Understanding swarming and collective motion in bacterial populations
Prof Manoj Varma (Associated Professor, Robert Bosch Centre for Cyber-Physical Systems and Centre for Nano Science and Engineering)
One of the hallmarks of a cyber-physical system is the emergence of collective intelligence from the individual elements of the system. For instance, the synthesis of a decision based on multimodal sensory information from the individual nodes of a sensor network. Complex living organisms can also be considered as cyber-physical systems because their survival depends on taking the right decisions based on the collective information gathered from their sensing organs as well as possibly from their neighbours.
In this context, bacteria and similar microbes present an excellent test-bed to study how collective intelligence emerges in a biological system. Given the fact that such systems have evolved over millions of years, the methods they use for decision making and for dealing with noise may be near-optimal and may give us valuable insights in the design of non-living cyber-physical systems.
Therefore, we would like to investigate the collective motion, referred to as swarming, of a population of bacteria, Pseudomonas Aeruginosa (PA14). Each bacteria is of the order of a micron in lengh. However, a collection of this bacteria will cover a distance of about 3 cm in a span of about 10 hours in a characteristic branching pattern. These swarming patterns display fairly robust statistical distributions of branch lengths, branch angle and so on and can also sense the presence of other bacterial colonies as far away as 1 cm. An open question in this system is how the motions of individual bacterium at such a short length scale (microns) lead to the robust collective branching pattern at a fairly large length scale (cm). There are related problems such as the extent to which a single bacterium and the swarm can sense their environment, the effect of geometry and other species and so on.

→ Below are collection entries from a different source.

Organism: Homo sapiens
Source: Probes & Drugs

Targets (5):
- ABL1 (ABL proto-oncogene 1, non-receptor tyrosine kinase): biochemical pActivity 7.0
- BCR (BCR activator of RhoGEF and GTPase): biochemical pActivity 6.68
- CYP3A4 (cytochrome P450 family 3 subfamily A member 4): biochemical pActivity 5.96
- MKNK1 (MAPK interacting serine/threonine kinase 1): cellular pActivity 6.29
- MKNK2 (MAPK interacting serine/threonine kinase 2): cellular pActivity 6.5

Compound: PD083924
Organism: Homo sapiens
Source: Harmonizome dataset TISSUES Text-mining Tissue Protein Expression Evidence Scores
Set type: tissue
Association: protein-tissue associations from automated text-mining of biomedical literature
Measurement: association by text-mining

Genes (27):
- CALB1 (calbindin 1)
- NAA10 (N-alpha-acetyltransferase 10, NatA catalytic subunit)
- PLLP (plasmolipin)
- PVALB (parvalbumin)
- DTNA (dystrobrevin alpha)
- VIM (vimentin)
- SDF4 (stromal cell derived factor 4)
- CALB2 (calbindin 2)
- PCSK7 (proprotein convertase subtilisin/kexin type 7)
- ATXN3 (ataxin 3)
- RAB3A (RAB3A, member RAS oncogene family)
- ACHE (acetylcholinesterase (Yt blood group))
- TACR3 (tachykinin receptor 3)
- TAC1 (tachykinin precursor 1)
- MYBPC1 (myosin binding protein C1)
- OPN4 (opsin 4)
- ADA (adenosine deaminase)
- GAD2 (glutamate decarboxylase 2)
- PNOC (prepronociceptin)
- NR1I2 (nuclear receptor subfamily 1 group I member 2)
- ERBB4 (erb-b2 receptor tyrosine kinase 4)
- GRM1 (glutamate metabotropic receptor 1)
- CD59 (CD59 molecule (CD59 blood group))
- DLL1 (delta like canonical Notch ligand 1)
- PYY (peptide YY)
- DBH (dopamine beta-hydroxylase)
- CHAT (choline O-acetyltransferase)

Gene list: lateral posterior nucleus
A narrow strip of cell groups on the dorsomedial surface of the thalamus. It includes the lateral dorsal nucleus, lateral posterior nucleus, and the PULVINAR. (BRENDA Tissue and Enzyme Source Ontology, BTO_0004351)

In collaboration with the laboratory of Dr. Varsha Singh at the Department of Molecular Reproduction, Development and Genetics, IISc, we will observe the swarming of PA14 on agar growth media. Current experimental data lacks the following information: (1) Information about kinetics of swarming and (2) behaviour at the single bacterium level in a swarming population. Information about these aspects will provide insights on how to model the swarming phenomena at different time and length scales. In order to make these observations, we will setup a transparent incubator (chamber with controlled temperature, humidity, O2 and CO2) at the Robert Bosch Centre. The incubator will be equipped with an imaging setup to obtain time-lapse images of the swarming pattern. We will use a combination of fluorescence and interference contrast imaging to observe the behaviour of individual bacteria. Analysis of this data will be based on in-house image/video analysis software.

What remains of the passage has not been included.